START Input

  beta-D-Glucose <=> beta-D-Glucose 6-phosphate. ATP + beta-D-Glucose <=> ADP + beta-D-Glucose 6-phosphate (R01600, EC 2.7.1.2). Catalysed by glucokinase: TL08_08835, TL08_21680, TL08_26220.
  beta-D-Glucose <=> beta-D-Glucose 6-phosphate. Polyphosphate + beta-D-Glucose <=> Polyphosphate + beta-D-Glucose 6-phosphate (R02187, EC 2.7.1.63). Catalysed by polyphosphate glucokinase: TL08_08385.
  alpha-D-Glucose <=> alpha-D-Glucose 6-phosphate. ATP + alpha-D-Glucose <=> ADP + alpha-D-Glucose 6-phosphate (R01786, EC 2.7.1.2). Catalysed by glucokinase: TL08_08835, TL08_21680, TL08_26220.
  alpha-D-Glucose <=> alpha-D-Glucose 6-phosphate. Polyphosphate + alpha-D-Glucose <=> Polyphosphate + alpha-D-Glucose 6-phosphate (R02189, EC 2.7.1.63). Catalysed by polyphosphate glucokinase: TL08_08385.
  Butanoyl-CoA <=> Crotonoyl-CoA. Butanoyl-CoA + NADP+ <=> Crotonoyl-CoA + NADPH + H+ (R09738, EC 1.3.1.86). Catalysed by crotonyl-CoA reductase: TL08_14615.
  Benzoyl phosphate <=> Benzoate. Benzoyl phosphate + H2O <=> Benzoate + Orthophosphate (R01421, EC 3.6.1.7). Catalysed by acylphosphatase: TL08_22330.
  Cholesterol <=> Cholest-4-en-3-one. Cholesterol + Oxygen <=> Cholest-4-en-3-one + Hydrogen peroxide (R01459, EC 1.1.3.6). Catalysed by cholesterol oxidase: TL08_14555.
  Pyridoxine <=> Pyridoxal. Pyridoxine + NADP+ <=> Pyridoxal + NADPH + H+ (R01708, EC 1.1.1.65). Catalysed by pyridoxine 4-dehydrogenase: TL08_15225, TL08_25440.
  Pyridoxamine <=> Pyridoxal. Pyridoxamine + H2O + Oxygen <=> Pyridoxal + Ammonia + Hydrogen peroxide (R01710, EC 1.4.3.5). Catalysed by pyridoxamine 5'-phosphate oxidase: TL08_25135.
  Pyridoxine <=> Pyridoxal. Pyridoxine + Oxygen <=> Pyridoxal + Hydrogen peroxide (R01711, EC 1.4.3.5). Catalysed by pyridoxamine 5'-phosphate oxidase: TL08_25135.
  L-Homoserine <=> O-Phospho-L-homoserine. ATP + L-Homoserine <=> ADP + O-Phospho-L-homoserine (R01771, EC 2.7.1.39). Catalysed by homoserine kinase: TL08_07250.
  O-Phospho-L-homoserine <=> L-Threonine. O-Phospho-L-homoserine + H2O <=> L-Threonine + Orthophosphate (R01466, EC 4.2.3.1). Catalysed by threonine synthase: TL08_07245, TL08_08260.
  L-Threonine <=> Glycine. L-Threonine <=> Glycine + Acetaldehyde (R00751, EC 4.1.2.48). Catalysed by threonine aldolase: TL08_26125.
  L-Homoserine <=> L-Aspartate 4-semialdehyde. L-Homoserine + NAD+ <=> L-Aspartate 4-semialdehyde + NADH + H+ (R01773, EC 1.1.1.3). Catalysed by homoserine dehydrogenase: TL08_07240.
  L-Homoserine <=> L-Aspartate 4-semialdehyde. L-Homoserine + NADP+ <=> L-Aspartate 4-semialdehyde + NADPH + H+ (R01775, EC 1.1.1.3). Catalysed by homoserine dehydrogenase: TL08_07240.
  L-Homoserine <=> O-Succinyl-L-homoserine. Succinyl-CoA + L-Homoserine <=> CoA + O-Succinyl-L-homoserine (R01777, EC 2.3.1.46). Catalysed by homoserine O-acetyltransferase/O-succinyltransferase: TL08_20170.
  Pectate <=> 4-(4-Deoxy-alpha-D-gluc-4-enuronosyl)-D-galacturonate. Pectate <=> 4-(4-Deoxy-alpha-D-gluc-4-enuronosyl)-D-galacturonate + Pectate (R02361, EC 4.2.2.2). Catalysed by pectate lyase: TL08_04085, TL08_18855, TL08_20690, TL08_20695; pectate lyase: TL08_20795.
  L-Rhamnose <=> L-Rhamnulose (R02437, EC 5.3.1.14). Catalysed by L-rhamnose isomerase / sugar isomerase: TL08_20740.
  L-Rhamnulose <=> L-Rhamnulose 1-phosphate. ATP + L-Rhamnulose <=> ADP + L-Rhamnulose 1-phosphate (R03014, EC 2.7.1.5). Catalysed by rhamnulokinase: TL08_20725.
  N-Succinyl-LL-2,6-diaminoheptanedioate <=> LL-2,6-Diaminoheptanedioate. N-Succinyl-LL-2,6-diaminoheptanedioate + H2O <=> Succinate + LL-2,6-Diaminoheptanedioate (R02734, EC 3.5.1.18). Catalysed by succinyl-diaminopimelate desuccinylase: TL08_04490, TL08_26455.
  LL-2,6-Diaminoheptanedioate <=> meso-2,6-Diaminoheptanedioate (R02735, EC 5.1.1.7). Catalysed by diaminopimelate epimerase: TL08_08560.
  meso-2,6-Diaminoheptanedioate <=> L-Lysine. meso-2,6-Diaminoheptanedioate <=> L-Lysine + CO2 (R00451, EC 4.1.1.20). Catalysed by diaminopimelate decarboxylase: TL08_07235.
  L-Fuculose 1-phosphate <=> (S)-Lactaldehyde + Glycerone phosphate. L-Fuculose 1-phosphate <=> Glycerone phosphate + (S)-Lactaldehyde (R02262, EC 4.1.2.17). Catalysed by L-fuculose-phosphate aldolase: TL08_15785.
  D-Fructose <=> D-Fructose 1-phosphate. Protein N(pi)-phospho-L-histidine + D-Fructose <=> Protein histidine + D-Fructose 1-phosphate (R03232, EC 2.7.1.202). Catalysed by fructose PTS system EIIA component: TL08_19300; fructose PTS system EIIBC or EIIC component: TL08_19295.
  D-Allose 6-phosphate <=> D-Allulose 6-phosphate (R09030, EC 5.3.1.6). Catalysed by ribose 5-phosphate isomerase B: TL08_07950.
  3-Hydroxy-3-(4-methylpent-3-en-1-yl)glutaryl-CoA <=> 7-Methyl-3-oxo-6-octenoyl-CoA. 3-Hydroxy-3-(4-methylpent-3-en-1-yl)glutaryl-CoA <=> 7-Methyl-3-oxo-6-octenoyl-CoA + Acetate (R08090, EC 4.1.3.4). Catalysed by hydroxymethylglutaryl-CoA lyase: TL08_23595.
  7-Methyl-3-oxo-6-octenoyl-CoA <=> 5-Methylhex-4-enoyl-CoA + Acetyl-CoA. 7-Methyl-3-oxo-6-octenoyl-CoA + CoA <=> 5-Methylhex-4-enoyl-CoA + Acetyl-CoA (R08091, EC 2.3.1.16). Catalysed by acetyl-CoA acyltransferase: TL08_11030, TL08_20620.
  (2E)-5-Methylhexa-2,4-dienoyl-CoA <=> 3-Hydroxy-5-methylhex-4-enoyl-CoA. (2E)-5-Methylhexa-2,4-dienoyl-CoA + H2O <=> 3-Hydroxy-5-methylhex-4-enoyl-CoA (R08093, EC 4.2.1.17). Catalysed by enoyl-CoA hydratase: TL08_06610.
  5-Methyl-3-oxo-4-hexenoyl-CoA <=> 3-Methylcrotonyl-CoA. 5-Methyl-3-oxo-4-hexenoyl-CoA + CoA <=> 3-Methylcrotonyl-CoA + Acetyl-CoA (R08095, EC 2.3.1.16). Catalysed by acetyl-CoA acyltransferase: TL08_11030, TL08_20620.
  2-Chloromaleylacetate <=> 2-Maleylacetate. 2-Chloromaleylacetate + NADH <=> 2-Maleylacetate + NAD+ + Cl- (R05355, EC 1.3.1.32). Catalysed by maleylacetate reductase: TL08_13750.
  O-Phospho-L-serine <=> 3-Phosphonooxypyruvate. O-Phospho-L-serine + 2-Oxoglutarate <=> 3-Phosphonooxypyruvate + L-Glutamate (R04173, EC 2.6.1.52). Catalysed by phosphoserine aminotransferase: TL08_25140.
  2,3,4,5-Tetrahydrodipicolinate <=> (2S,4S)-4-Hydroxy-2,3,4,5-tetrahydrodipicolinate. 2,3,4,5-Tetrahydrodipicolinate + NAD+ + H2O <=> (2S,4S)-4-Hydroxy-2,3,4,5-tetrahydrodipicolinate + NADH + H+ (R04198, EC 1.17.1.8). Catalysed by 4-hydroxy-tetrahydrodipicolinate reductase: TL08_09300, TL08_15805.
  2,3,4,5-Tetrahydrodipicolinate <=> (2S,4S)-4-Hydroxy-2,3,4,5-tetrahydrodipicolinate. 2,3,4,5-Tetrahydrodipicolinate + NADP+ + H2O <=> (2S,4S)-4-Hydroxy-2,3,4,5-tetrahydrodipicolinate + NADPH + H+ (R04199, EC 1.17.1.8). Catalysed by 4-hydroxy-tetrahydrodipicolinate reductase: TL08_09300, TL08_15805.
  2-Bromomaleylacetate <=> 2-Maleylacetate. 2-Bromomaleylacetate + NADH + H+ <=> 2-Maleylacetate + NAD+ + Bromide (R07781, EC 1.3.1.32). Catalysed by maleylacetate reductase: TL08_13750.
  2,3,4,5-Tetrahydrodipicolinate <=> N-Succinyl-2-L-amino-6-oxoheptanedioate. Succinyl-CoA + 2,3,4,5-Tetrahydrodipicolinate + H2O <=> CoA + N-Succinyl-2-L-amino-6-oxoheptanedioate (R04365, EC 2.3.1.117). Catalysed by 2,3,4,5-tetrahydropyridine-2,6-dicarboxylate N-succinyltransferase: TL08_04480.
  N-Succinyl-LL-2,6-diaminoheptanedioate <=> N-Succinyl-2-L-amino-6-oxoheptanedioate. N-Succinyl-LL-2,6-diaminoheptanedioate + 2-Oxoglutarate <=> N-Succinyl-2-L-amino-6-oxoheptanedioate + L-Glutamate (R04475, EC 2.6.1.17). Catalysed by acetylornithine/N-succinyldiaminopimelate aminotransferase: TL08_05030, TL08_18110; N-succinyldiaminopimelate aminotransferase: TL08_25490.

END Input

> What is required
Gather all lines of the records that include the word "dehydrogenase".

> Result
  Pyridoxine <=> Pyridoxal. Pyridoxine + NADP+ <=> Pyridoxal + NADPH + H+ (R01708, EC 1.1.1.65). Catalysed by pyridoxine 4-dehydrogenase: TL08_15225, TL08_25440.
  L-Homoserine <=> L-Aspartate 4-semialdehyde. L-Homoserine + NAD+ <=> L-Aspartate 4-semialdehyde + NADH + H+ (R01773, EC 1.1.1.3). Catalysed by homoserine dehydrogenase: TL08_07240.
  L-Homoserine <=> L-Aspartate 4-semialdehyde. L-Homoserine + NADP+ <=> L-Aspartate 4-semialdehyde + NADPH + H+ (R01775, EC 1.1.1.3). Catalysed by homoserine dehydrogenase: TL08_07240.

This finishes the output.